Source records.

Anaplerotic Reactions in Chrysiogenes arsenatis DSM 11915
Subsystem of EMBL GEMs Chrysiogenes arsenatis DSM 11915, a genome-scale metabolic model of Chrysiogenes arsenatis DSM 11915. It holds 4 reactions and 4 genes.
The model file names no subsystems; reactions are grouped by the subsystem or pathway that their identifiers have in BiGG, VMH, KEGG or MetaCyc.

- L-Malate + NADP+ → CO2 + NADPH + Pyruvate in the cytosol. Malic enzyme (NADP) (EC 1.1.1.40), encoded by WP_027389417.1.
- H2O + Diphosphate → H+ + 2 Phosphate in the cytosol. Inorganic diphosphatase (EC 3.6.1.1), encoded by WP_027389461.1 or WP_084417708.1.
- H2O + Inorganic triphosphate → H+ + Phosphate + Diphosphate in the cytosol. Inorganic triphosphatase (EC 3.6.1.25), encoded by WP_027389461.1 or WP_084417708.1.
- ATP + Oxaloacetate → ADP + CO2 + Phosphoenolpyruvate in the cytosol. Phosphoenolpyruvate carboxykinase (EC 4.1.1.49), encoded by WP_027389972.1.

Genes: WP_027389417.1, WP_027389461.1, WP_084417708.1, WP_027389972.1
Carbohydrate metabolism > oligosaccharide metabolism > galactinol-sucrose galactosyltransferase
Cucumis sativus L., MapMan bin assignment (PLAZA 5.0)

Identifier: 3.4.5
Parent terms: is a Carbohydrate metabolism > oligosaccharide metabolism

Genes assigned to this bin (2):
- CsaV3_4G033560
- CsaV3_1G026710
Solute transport > carrier-mediated transport > glycerate:glycolate transporter (PLGG1)
Cardamine hirsuta, MapMan bin assignment (PLAZA 5.0)

Identifier: 24.2.18
Parent terms: is a Solute transport > carrier-mediated transport

Genes assigned to this bin (2):
- CARHR031430
- CARHR291910
Phosphotransferase system (PTS) - Microbispora hainanensis
KEGG pathway mhai02060
Organism: Microbispora hainanensis (Prokaryotes > Bacteria > Actinomycetota > Microbispora)
Class: Environmental Information Processing > Membrane transport

## Interactions and regulation (reference wiring, genes placed by orthology)
  Key: -> activation, -| inhibition, => induced expression, =| repressed expression, --- binding, -+- dissociation, ..> indirect effect, -/- lost interaction, ... state change.
  ptsP -> OHB01_17740 [ptsH]/OHB01_22580 [ptsH]/OHB01_25280 [ptsH] (phosphorylation)
  OHB01_17740 [ptsH]/OHB01_22580 [ptsH]/OHB01_25280 [ptsH] -> OHB01_17730 [crr]; OHB01_17710 [nagE]; OHB01_22600 [mtlA] (phosphorylation)
  OHB01_17730 [crr] is linked to D-Glucose 6-phosphate (relation type not given)
  OHB01_17710 [nagE] is linked to N-Acetyl-D-glucosamine 6-phosphate (relation type not given)
  OHB01_17730 [crr] is linked to Maltose 6'-phosphate/D-Glucose 6-phosphate (relation type not given)
  OHB01_17730 [crr] is linked to Arbutin 6-phosphate/Salicin 6-phosphate/6-Phospho-beta-D-glucosyl-(1,4)-D-glucose (relation type not given)
  OHB01_17730 [crr] is linked to N-Acetylmuramic acid 6-phosphate (relation type not given)
  OHB01_17730 [crr] is linked to alpha,alpha'-Trehalose 6-phosphate (relation type not given)
  OHB01_22600 [mtlA] is linked to D-Mannitol 1-phosphate (relation type not given)
  D-Glucose is linked to OHB01_17730 [crr] (relation type not given)
  pfkB is linked to beta-D-Fructose 1,6-bisphosphate (relation type not given)
  N-Acetyl-D-glucosamine is linked to OHB01_17710 [nagE] (relation type not given)
  Maltose/D-Glucose is linked to OHB01_17730 [crr] (relation type not given)
  Arbutin/Salicin/Cellobiose is linked to OHB01_17730 [crr] (relation type not given)
  alpha,alpha-Trehalose is linked to OHB01_17730 [crr] (relation type not given)
  N-Acetylmuramate is linked to OHB01_17730 [crr] (relation type not given)
  Mannitol is linked to OHB01_22600 [mtlA] (relation type not given)

## Genes
  ptsP (OHB01_17745): phosphoenolpyruvate--protein phosphotransferase [K08483; EC 2.7.3.9]
  OHB01_17740: HPr family phosphocarrier protein [K02784]
  OHB01_22580: HPr family phosphocarrier protein [K02784]
  OHB01_25280: HPr family phosphocarrier protein [K02784]
  OHB01_17730: PTS glucose transporter subunit IIA [K02777; EC 2.7.1.-]
  OHB01_17710: PTS transporter subunit EIIC [K02804; EC 2.7.1.193]
  OHB01_22600: PTS mannitol transporter subunit IICB [K02800; EC 2.7.1.197]
  pfkB (OHB01_22605): 1-phosphofructokinase [K00882; EC 2.7.1.56]
# KEGG_WD_REPEAT-CONTAINING_PROTEIN_68

Organism: Populus trichocarpa
Source: PlantGSEA

WD repeat-containing protein 68

Genes (3):
- Potri.002G214700
- Potri.002G220500
- Potri.014G140700
Interactions and regulation (reference wiring, genes placed by orthology):
  Key: -> activation, -| inhibition, => induced expression, =| repressed expression, --- binding, -+- dissociation, ..> indirect effect, -/- lost interaction, ... state change.
  lamc3 group (lamc3, lama1, lama5, lama4, lamb1a, lamb1b, lamb2, lamb2l, lamb3, lamc1, lamc2, 141283312 [LAMA1_2], 141344615 [LAMA3_5]) -> the complex of itgb1a/141342140 [ITGB1] + itga3b/itga3a
  vcam1b -> itgb1a/141342140 [ITGB1]
  fn1a -> the complex of itgb1a/141342140 [ITGB1] + itga5
  fn1a -> the complex of itgav + itgb1a/141342140 [ITGB1]
  col1a2 group (col1a2, col1a1a, col2a1a, col2a1b, col4a3, col4a5, col4a6, col4a2, col4a1, col6a2, col6a3, col6a4a, col9a2, col9a3, col9a1a, col9a1b, 141297657 [COL1A], 141297737 [COL1A], 141325164 [COL6A]) -> the complex of itgb1a/141342140 [ITGB1] + itga1
  lamc3 group -> the complex of itgb1a/141342140 [ITGB1] + itga1
  col1a2 group -> the complex of itga2.2 + itgb1a/141342140 [ITGB1]
  lamc3 group -> the complex of itga2.2 + itgb1a/141342140 [ITGB1]
  chad -> the complex of itga2.2 + itgb1a/141342140 [ITGB1]
  reln -> the complex of itgb1a/141342140 [ITGB1] + itga3b/itga3a
  thbs3b group (thbs3b, thbs4b, comp, thbs2b, thbs2a, thbs3a, thbs1a, thbs1b) -> the complex of itgb1a/141342140 [ITGB1] + itga3b/itga3a
  lamc3 group -> the complex of itgb1a/141342140 [ITGB1] + itga6l/itga6a
  tncb group (tncb, tnca, tnr, tnn) -> itgb1a/141342140 [ITGB1]
  vcam1b -> the complex of itgb1a/141342140 [ITGB1] + itga4/141340612 [ITGA4]
  c3a.6/141336342 [C3] -> the complex of itgam.3/141298162 [ITGAM]/141298294 [ITGAM] + itgb2
  fga/fgb/fgg -> the complex of itgam.3/141298162 [ITGAM]/141298294 [ITGAM] + itgb2
  fn1a -> the complex of 141343180 [ITGA8] + itgb1a/141342140 [ITGB1]
  vtna -> the complex of 141343180 [ITGA8] + itgb1a/141342140 [ITGB1]
  tncb group -> the complex of 141343180 [ITGA8] + itgb1a/141342140 [ITGB1]
  fbn1/141345409 [FBN1] -> the complex of itgb1a/141342140 [ITGB1] + itga5
  thbs3b group -> the complex of itgb1a/141342140 [ITGB1] + itga5
  vtna -> the complex of itgav + itgb1a/141342140 [ITGB1]
  vtna -> the complex of itgav + itgb3b/itgb3a
  fn1a -> the complex of itgav + itgb3b/itgb3a
  vwf -> the complex of itgav + itgb3b/itgb3a
  col1a2 group -> the complex of itga10 + itgb1a/141342140 [ITGB1]
  col1a2 group -> the complex of itga11b/itga11a/141301651 [ITGA11] + itgb1a/141342140 [ITGB1]
  lamc3 group -> the complex of itgb1a/141342140 [ITGB1] + itga7
  lamc3 group -> the complex of itga6l/itga6a + itgb4
  fn1a -> itga4/141340612 [ITGA4]
  fn1a -> the complex of itgb1a/141342140 [ITGB1] + itga4/141340612 [ITGA4]
  thbs3b group -> the complex of itgb1a/141342140 [ITGB1] + itga4/141340612 [ITGA4]
  vcam1b -> itga4/141340612 [ITGA4]
  c3a.6/141336342 [C3] -> itgb2
  fga/fgb/fgg -> itgb2
  vcam1b -> itgb2
  fga/fgb/fgg -> itgb2
  the complex of npnta/141291311 [NPNT] + frem2b group (frem2b, frem2a, frem1a, frem1b) -> the complex of 141343180 [ITGA8] + itgb1a/141342140 [ITGB1]
  fn1a -> the complex of itga2b + itgb3b/itgb3a
  vwf -> the complex of itga2b + itgb3b/itgb3a
  thbs3b group -> the complex of itga2b + itgb3b/itgb3a
  fga/fgb/fgg -> the complex of itga2b + itgb3b/itgb3a
  thbs3b group -> the complex of itgav + itgb3b/itgb3a
  vtna -> the complex of itgav + itgb5
  fga/fgb/fgg -> the complex of itgav + itgb3b/itgb3a
  tgfb1a/tgfb1b -> the complex of itgav + itgb5
  fn1a -> itgb2
  vtna -> the complex of itga2b + itgb3b/itgb3a
  fn1a -> the complex of itgb6 + itgav
  tncb group -> the complex of itgb6 + itgav
  fn1a -> itgav
  tgfb1a/tgfb1b -> the complex of itgb6 + itgav
  tgfb1a/tgfb1b -> itgav
  chad group (lamc3, chad, col1a2, col1a1a, col2a1a, col2a1b, col4a3, col4a5, col4a6, col4a2, col4a1, col6a2, col6a3, col6a4a, col9a2, col9a3, col9a1a, col9a1b, thbs3b, thbs4b, comp, thbs2b, thbs2a, thbs3a, frem2b, frem2a, frem1a, frem1b, fbn1, fga, fgb, fgg, fn1a, npnta, lama1, tncb, tnca, tnr, tnn, lama5, lama4, lamb1a, lamb1b, lamb2, lamb2l, lamb3, lamc1, lamc2, reln, tgfb1a, tgfb1b, thbs1a, thbs1b, c3a.6, vcam1b, vtna, vwf, 141297657 [COL1A], 141297737 [COL1A], 141325164 [COL6A], 141345409 [FBN1], 141291311 [NPNT], 141283312 [LAMA1_2], 141344615 [LAMA3_5], 141336342 [C3], 141330918 [CDH1]) -> the complex of itgb1a group (itgb1a, itgb2, itgb3b, itgb3a, itgb4, itgb5, itgb6, 141342140 [ITGB1]) + itga11b group (itga11b, itga11a, itga6l, itga6a, itga1, itga2.2, itga2b, itga3b, itga3a, itga4, itga5, itga7, itgam.3, itgav, itga10, 141301651 [ITGA11], 141340612 [ITGA4], 141298162 [ITGAM], 141298294 [ITGAM], 141343180 [ITGA8])
  the complex of itgb1a group + itga11b group -> flna; tln1/tln2b/tln2a; vclb/vcla; pxna; actn4/actn1; fermt3a; the complex of parvab group (parvab, 141301584 [PARV], 141301649 [PARV], 141301940 [PARV], 141302130 [PARV], 141312727 [PARV], 141312739 [PARV]) + lims1/lims2 + ilk; ptk2ab
  pxna -> actb2/actb1
  vclb/vcla -> actb2/actb1
  tln1/tln2b/tln2a -> actb2/actb1
  flna -> actb2/actb1
  the complex of parvab group + lims1/lims2 + ilk -> actb2/actb1; arhgef6
  arhgef6 -> rac1a group (rac1a, rac1b, rac2, rac3b, rac3a, 141338690 [RAC3]); cdc42l2 group (cdc42l2, cdc42, cdc42l, 141293318 [CDC42])
  cdc42l2 group -> actb2/actb1 (indirect effect)
  rac1a group -> actb2/actb1 (indirect effect)
  actn4/actn1 -> actb2/actb1
  ptk2ab -> pik3r1 group (pik3r1, pik3r2, pik3cb, pik3cd, pik3ca, 141346320 [PIK3R1_2_3], 141290799 [PIK3CA_B_D])
  pik3r1 group -> akt1 group (akt1, akt2l, akt3a, akt3b, akt2, 141348658 [AKT]) (indirect effect)
  akt1 group -> mtor (phosphorylation)
  ilk -| gsk3ba/141336833 [GSK3B] (phosphorylation)
  ilk -> akt1 group (phosphorylation)
  gsk3ba/141336833 [GSK3B] -| ctnnb1/141289523 [CTNNB1] (phosphorylation)
  ctnnb1/141289523 [CTNNB1] -> ccnd1/ccnd2b/ccnd3 (indirect effect)
  egf group (egf, vegfd, vegfc, hgfa, hgfb, igf1, pdgfbb, pdgfaa, pdgfab, pdgfba, pgfb, pdgfd, pdgfc, vegfab, vegfaa, 141333543 [VEGFA]) -> egfra group (egfra, erbb2, kdrl, flt1, igf1rb, kdr, met, pdgfra, pdgfrb, 141300780 [EGFR], 141289010 [FLT4])
Organism: Carica papaya
Source: MapMan bin assignment (PLAZA 5.0)

Genes assigned to this bin (2):
- Cpa.g.sc1639.3
- Cpa.g.sc165.16

MapMan bin: Chromatin organisation > nucleosome remodeling > other chromatin remodeling activities > SSO1653-like group > chromatin remodeling factor (ERCC6)
Identifier: 12.4.8.2.3
Parent terms: is a Chromatin organisation > nucleosome remodeling > other chromatin remodeling activities > SSO1653-like group
  L-seryl-[protein] + GDP-beta-L-fucose = 3-O-(alpha-L-fucosyl)-L-seryl-[protein] + GDP + H(+) [RHEA:63644]
Member: polyprenal reductase (EC 1.3.1.94); 3-oxo-5alpha-steroid 4-dehydrogenase (NADP(+)) (EC 1.3.1.22). Genes: Srd5a3 (PANBIA_R00816, A0A7K6MD86)
  a di-trans,poly-cis-dolichal + NADP(+) = a di-trans,poly-cis-polyprenal + NADPH + H(+) [RHEA:80727]
  androst-4-ene-3,17-dione + NADPH + H(+) = 5alpha-androstan-3,17-dione + NADP(+) [RHEA:50816]
  17beta-hydroxy-5alpha-androstan-3-one + NADP(+) = testosterone + NADPH + H(+) [RHEA:50820]
  a 3-oxo-5alpha-steroid + NADP(+) = a 3-oxo-Delta(4)-steroid + NADPH + H(+) [RHEA:54384]
Other members. Genes: Galnt9 (PANBIA_R06032, A0A7K6LXB1), Ddost (PANBIA_R00110, A0A7K6M0P1), Rpn2 (PANBIA_R06882, A0A7K6M1M0), Magt1 (PANBIA_R04146, A0A7K6M245), Rpn1 (PANBIA_R05494, A0A7K6M2U1), Dpm2 (PANBIA_R08404, A0A7K6M337), B4galt3_0 (PANBIA_R01834, A0A7K6M4H2), Dpm3 (PANBIA_R13809, A0A7K6M574), Ext1 (PANBIA_R06594, A0A7K6M7E6), Ogt (PANBIA_R01559, A0A7K6MBN3), Tmtc2 (PANBIA_R06622, A0A7K6MDU5), Galnt17 (PANBIA_R06492, A0A7K6ME28), Alg9 (PANBIA_R03340, A0A7K6MJ80), Pomt2 (PANBIA_R03351, A0A7K6MLQ6), Ostc (PANBIA_R11764, A0A7K6MQ70), Galnt4 (PANBIA_R13862, A0A7K6MWV9)

Pathway: protein glycosylation (protein modification) in Panurus biarmicus.
Organism: Arthrobacter psychrolactophilus. Proteins placed by automatic annotation (unreviewed entries).

Other members. Genes: CVS30_16140 (A0A2V5IMK5)

Pathway: protein glycosylation (protein modification) in Arthrobacter psychrolactophilus.
Protein glycosylation in Pseudoramibacter porci

Class: Protein modification. Proteins placed by automatic annotation (unreviewed entries).

Member. Genes: gtfA (FYJ52_07120, A0A7X2NGF0)
  L-seryl-[protein] + UDP-N-acetyl-alpha-D-glucosamine = 3-O-[N-acetyl-alpha-D-glucosaminyl]-L-seryl-[protein] + UDP + H(+) [RHEA:59872]
Other members. Genes: gtfB (FYJ52_07125, A0A7X2NGV0)
Organism: Anser cygnoides. Proteins placed by automatic annotation (unreviewed entries).

Member: alpha-1,3-mannosyl-glycoprotein 2-beta-N-acetylglucosaminyltransferase (EC 2.4.1.101). Genes: MGAT1 (A0A8B9ECM2)
  N(4)-(alpha-D-Man-(1->3)-[alpha-D-Man-(1->3)-[alpha-D-Man-(1->6)]-alpha-D-Man-(1->6)]-beta-D-Man-(1->4)-beta-D-GlcNAc-(1->4)-beta-D-GlcNAc)-L-asparaginyl-[protein] (N-glucan mannose isomer 5A1,2) + UDP-N-acetyl-alpha-D-glucosamine = N(4)-{beta-D-GlcNAc-(1->2)-alpha-D-Man-(1->3)-[alpha-D-Man-(1->3)-[alpha-D-Man-(1->6)]-alpha-D-Man-(1->6)]-beta-D-Man-(1->4)-beta-D-GlcNAc-(1->4)-beta-D-GlcNAc}-L-asparaginyl-[protein] + UDP + H(+) [RHEA:11456]
Member: glycoprotein 6-alpha-L-fucosyltransferase (EC 2.4.1.68). Genes: FUT8 (A0A8B9DAX0)
  N(4)-{beta-D-GlcNAc-(1->2)-alpha-D-Man-(1->3)-[beta-D-GlcNAc-(1->2)-alpha-D-Man-(1->6)]-beta-D-Man-(1->4)-beta-D-GlcNAc-(1->4)-beta-D-GlcNAc}-L-asparaginyl-[protein] + GDP-beta-L-fucose = an N(4)-{beta-D-GlcNAc-(1->2)-alpha-D-Man-(1->3)-[beta-D-GlcNAc-(1->2)-alpha-D-Man-(1->6)]-beta-D-Man-(1->4)-beta-D-GlcNAc-(1->4)-[alpha-L-Fuc-(1->6)]-beta-D-GlcNAc}-L-asparaginyl-[protein] + GDP + H(+) [RHEA:12985]
Member: UDP-N-acetylglucosamine--dolichyl-phosphate N-acetylglucosaminephosphotransferase (EC 2.7.8.15). Genes: DPAGT1 (A0A8B9EDS5)
  a di-trans,poly-cis-dolichyl phosphate + UDP-N-acetyl-alpha-D-glucosamine = an N-acetyl-alpha-D-glucosaminyl-diphospho-di-trans,poly-cis-dolichol + UMP [RHEA:13289]
Member: dolichyldiphosphatase (EC 3.6.1.43). Genes: DOLPP1 (A0A8B9EXR2)
  a di-trans,poly-cis-dolichyl diphosphate + H2O = a di-trans,poly-cis-dolichyl phosphate + phosphate + H(+) [RHEA:14385]
Member: N-acetylgalactosaminide beta-1,3-galactosyltransferase (EC 2.4.1.122). Genes: C1GALT1 (A0A8B9DHW2)
  an N-acetyl-alpha-D-galactosaminyl derivative + UDP-alpha-D-galactose = a beta-D-galactosyl-(1->3)-N-acetyl-alpha-D-galactosaminyl derivative + UDP + H(+) [RHEA:15621]
Member: alpha-1,6-mannosyl-glycoprotein 6-beta-N-acetylglucosaminyltransferase (EC 2.4.1.155). Genes: MGAT5 (A0A8B9DJT3), ENSACDG00005005412.1 (A0A8B9DM90)
  N(4)-{beta-D-GlcNAc-(1->2)-[beta-D-GlcNAc-(1->4)]-alpha-D-Man-(1->3)-[beta-D-GlcNAc-(1->2)-alpha-D-Man-(1->6)]-beta-D-Man-(1->4)-beta-D-GlcNAc-(1->4)-beta-D-GlcNAc}-L-asparaginyl-[protein] + UDP-N-acetyl-alpha-D-glucosamine = N(4)-{beta-D-GlcNAc-(1->2)-[beta-D-GlcNAc-(1->4)]-alpha-D-Man-(1->3)-[beta-D-GlcNAc-(1->2)-[beta-D-GlcNAc-(1->6)]-alpha-D-Man-(1->6)]-beta-D-Man-(1->4)-beta-D-GlcNAc-(1->4)-beta-D-GlcNAc}-L-asparaginyl-[protein] + UDP + H(+) [RHEA:16921]
Member: dolichyl-phosphate-mannose--protein mannosyltransferase (EC 2.4.1.109). Genes: ENSACDG00005004449.1 (A0A8B9DE50), ENSACDG00005019259.1 (A0A8B9EZQ5)
  a di-trans,poly-cis-dolichyl beta-D-mannosyl phosphate + L-seryl-[protein] = 3-O-(alpha-D-mannosyl)-L-seryl-[protein] + a di-trans,poly-cis-dolichyl phosphate + H(+) [RHEA:17377]
  a di-trans,poly-cis-dolichyl beta-D-mannosyl phosphate + L-threonyl-[protein] = 3-O-(alpha-D-mannosyl)-L-threonyl-[protein] + a di-trans,poly-cis-dolichyl phosphate + H(+) [RHEA:53396]
Member: N-acetyllactosamine synthase (EC 2.4.1.90). Genes: ENSACDG00005004334.1 (A0A8B9DEU8), ENSACDG00005010986.1 (A0A8B9E0Q1), B4GALT2 (A0A8B9EVB2)
  N-acetyl-D-glucosamine + UDP-alpha-D-galactose = beta-D-galactosyl-(1->4)-N-acetyl-D-glucosamine + UDP + H(+) [RHEA:17745]
Member: N-acetyllactosamine synthase (EC 2.4.1.90); neolactotriaosylceramide beta-1,4-galactosyltransferase (EC 2.4.1.275); beta-N-acetylglucosaminylglycopeptide beta-1,4-galactosyltransferase (EC 2.4.1.38). Genes: ENSACDG00005016318.1 (A0A8B9EJ76)
  N-acetyl-D-glucosamine + UDP-alpha-D-galactose = beta-D-galactosyl-(1->4)-N-acetyl-D-glucosamine + UDP + H(+) [RHEA:17745]
  a beta-D-GlcNAc-(1->3)-beta-D-Gal-(1->4)-beta-D-Glc-(1<->1)-Cer(d18:1(4E)) + UDP-alpha-D-galactose = a neolactoside nLc4Cer(d18:1(4E)) + UDP + H(+) [RHEA:31499]
  an N-acetyl-beta-D-glucosaminyl derivative + UDP-alpha-D-galactose = a beta-D-galactosyl-(1->4)-N-acetyl-beta-D-glucosaminyl derivative + UDP + H(+) [RHEA:22932]
  a neolactoside IV(3)-beta-GlcNAc-nLc4Cer + UDP-alpha-D-galactose = a neolactoside nLc6Cer + UDP + H(+) [RHEA:62548]
  a beta-D-glucosylceramide + UDP-alpha-D-galactose = a beta-D-galactosyl-(1->4)-beta-D-glucosyl-(1<->1)-ceramide + UDP + H(+) [RHEA:62552]
Member: dolichyl-phosphate beta-D-mannosyltransferase (EC 2.4.1.83). Genes: ENSACDG00005017004.1 (A0A8B9EP98)
  a di-trans,poly-cis-dolichyl phosphate + GDP-alpha-D-mannose = a di-trans,poly-cis-dolichyl beta-D-mannosyl phosphate + GDP [RHEA:21184]
Member: dolichyl-diphosphooligosaccharide--protein glycotransferase (EC 2.4.99.18). Genes: STT3A (A0A8B9E212), ENSACDG00005011181.1 (A0A8B9E3X2)
  a di-trans,poly-cis-dolichyl diphosphooligosaccharide + L-asparaginyl-[protein] = N(4)-(oligosaccharide-(1->4)-N-acetyl-beta-D-glucosaminyl-(1->4)-N-acetyl-beta-D-glucosaminyl)-L-asparaginyl-[protein] + a di-trans,poly-cis-dolichyl diphosphate + H(+) [RHEA:22980]
Member: galactosylgalactosylxylosylprotein 3-beta-glucuronosyltransferase (EC 2.4.1.135). Genes: ENSACDG00005004362.1 (A0A8B9DDT4), B3GAT2 (A0A8B9DVL7), B3GAT1 (A0A8B9E2Y0)
  3-O-(beta-D-galactosyl-(1->3)-beta-D-galactosyl-(1->4)-beta-D-xylosyl)-L-seryl-[protein] + UDP-alpha-D-glucuronate = 3-O-(beta-D-GlcA-(1->3)-beta-D-Gal-(1->3)-beta-D-Gal-(1->4)-beta-D-Xyl)-L-seryl-[protein] + UDP + H(+) [RHEA:24168]
Member. Genes: LOC106043905 (A0A8B9DFY7)
  K(+)(in) = K(+)(out) [RHEA:29463]
Member: GDP-Man:Man1GlcNAc2-PP-dolichol alpha-1,3-mannosyltransferase (EC 2.4.1.132); GDP-Man:Man2GlcNAc2-PP-dolichol alpha-1,6-mannosyltransferase (EC 2.4.1.257). Genes: ENSACDG00005006224.1 (A0A8B9DMD6)
  a beta-D-Man-(1->4)-beta-D-GlcNAc-(1->4)-alpha-D-GlcNAc-diphospho-di-trans,poly-cis-dolichol + GDP-alpha-D-mannose = an alpha-D-Man-(1->3)-beta-D-Man-(1->4)-beta-D-GlcNAc-(1->4)-alpha-D-GlcNAc-diphospho-di-trans,poly-cis-dolichol + GDP + H(+) [RHEA:29515]
  an alpha-D-Man-(1->3)-beta-D-Man-(1->4)-beta-D-GlcNAc-(1->4)-alpha-D-GlcNAc-diphospho-di-trans,poly-cis-dolichol + GDP-alpha-D-mannose = an alpha-D-Man-(1->3)-[alpha-D-Man-(1->6)]-beta-D-Man-(1->4)-beta-D-GlcNAc-(1->4)-alpha-D-GlcNAc-diphospho-di-trans,poly-cis-dolichol + GDP + H(+) [RHEA:29519]
  a beta-D-Man-(1->4)-beta-D-GlcNAc-(1->4)-alpha-D-GlcNAc-diphospho-di-trans,poly-cis-dolichol + GDP-alpha-D-mannose = an alpha-D-Man-(1->6)-beta-D-Man-(1->4)-beta-D-GlcNAc-(1->4)-alpha-D-GlcNAc-diphospho-di-trans,poly-cis-dolichol + GDP + H(+) [RHEA:79023]
  an alpha-D-Man-(1->6)-beta-D-Man-(1->4)-beta-D-GlcNAc-(1->4)-alpha-D-GlcNAc-diphospho-di-trans,poly-cis-dolichol + GDP-alpha-D-mannose = an alpha-D-Man-(1->3)-[alpha-D-Man-(1->6)]-beta-D-Man-(1->4)-beta-D-GlcNAc-(1->4)-alpha-D-GlcNAc-diphospho-di-trans,poly-cis-dolichol + GDP + H(+) [RHEA:79027]
Member: GDP-Man:Man3GlcNAc2-PP-dolichol alpha-1,2-mannosyltransferase (EC 2.4.1.131). Genes: ALG11 (A0A8B9EUC3)
  an alpha-D-Man-(1->3)-[alpha-D-Man-(1->6)]-beta-D-Man-(1->4)-beta-D-GlcNAc-(1->4)-alpha-D-GlcNAc-diphospho-di-trans,poly-cis-dolichol + 2 GDP-alpha-D-mannose = an alpha-D-Man-(1->2)-alpha-D-Man-(1->2)-alpha-D-Man-(1->3)-[alpha-D-Man-(1->6)]-beta-D-Man-(1->4)-beta-D-GlcNAc-(1->4)-alpha-D-GlcNAc-diphospho-di-trans,poly-cis-dolichol + 2 GDP + 2 H(+) [RHEA:29523]
Member: dolichyl-P-Man:Man5GlcNAc2-PP-dolichol alpha-1,3-mannosyltransferase (EC 2.4.1.258). Genes: ENSACDG00005015021.1 (A0A8B9EE71)
  an alpha-D-Man-(1->2)-alpha-D-Man-(1->2)-alpha-D-Man-(1->3)-[alpha-D-Man-(1->6)]-beta-D-Man-(1->4)-beta-D-GlcNAc-(1->4)-alpha-D-GlcNAc-diphospho-di-trans,poly-cis-dolichol + a di-trans,poly-cis-dolichyl beta-D-mannosyl phosphate = an alpha-D-Man-(1->2)-alpha-D-Man-(1->2)-alpha-D-Man-(1->3)-[alpha-D-Man-(1->3)-alpha-D-Man-(1->6)]-beta-D-Man-(1->4)-beta-D-GlcNAc-(1->4)-alpha-D-GlcNAc-diphospho-di-trans,poly-cis-dolichol + a di-trans,poly-cis-dolichyl phosphate + H(+) [RHEA:29527]
Member: dolichyl-P-Man:Man7GlcNAc2-PP-dolichol alpha-1,6-mannosyltransferase (EC 2.4.1.260). Genes: ALG12 (A0A8B9EKQ0)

Work required. Filter the entries above down to the lines that contain "like".

Solution below.
MapMan bin: Chromatin organisation > nucleosome remodeling > other chromatin remodeling activities > SSO1653-like group > chromatin remodeling factor (ERCC6)
Parent terms: is a Chromatin organisation > nucleosome remodeling > other chromatin remodeling activities > SSO1653-like group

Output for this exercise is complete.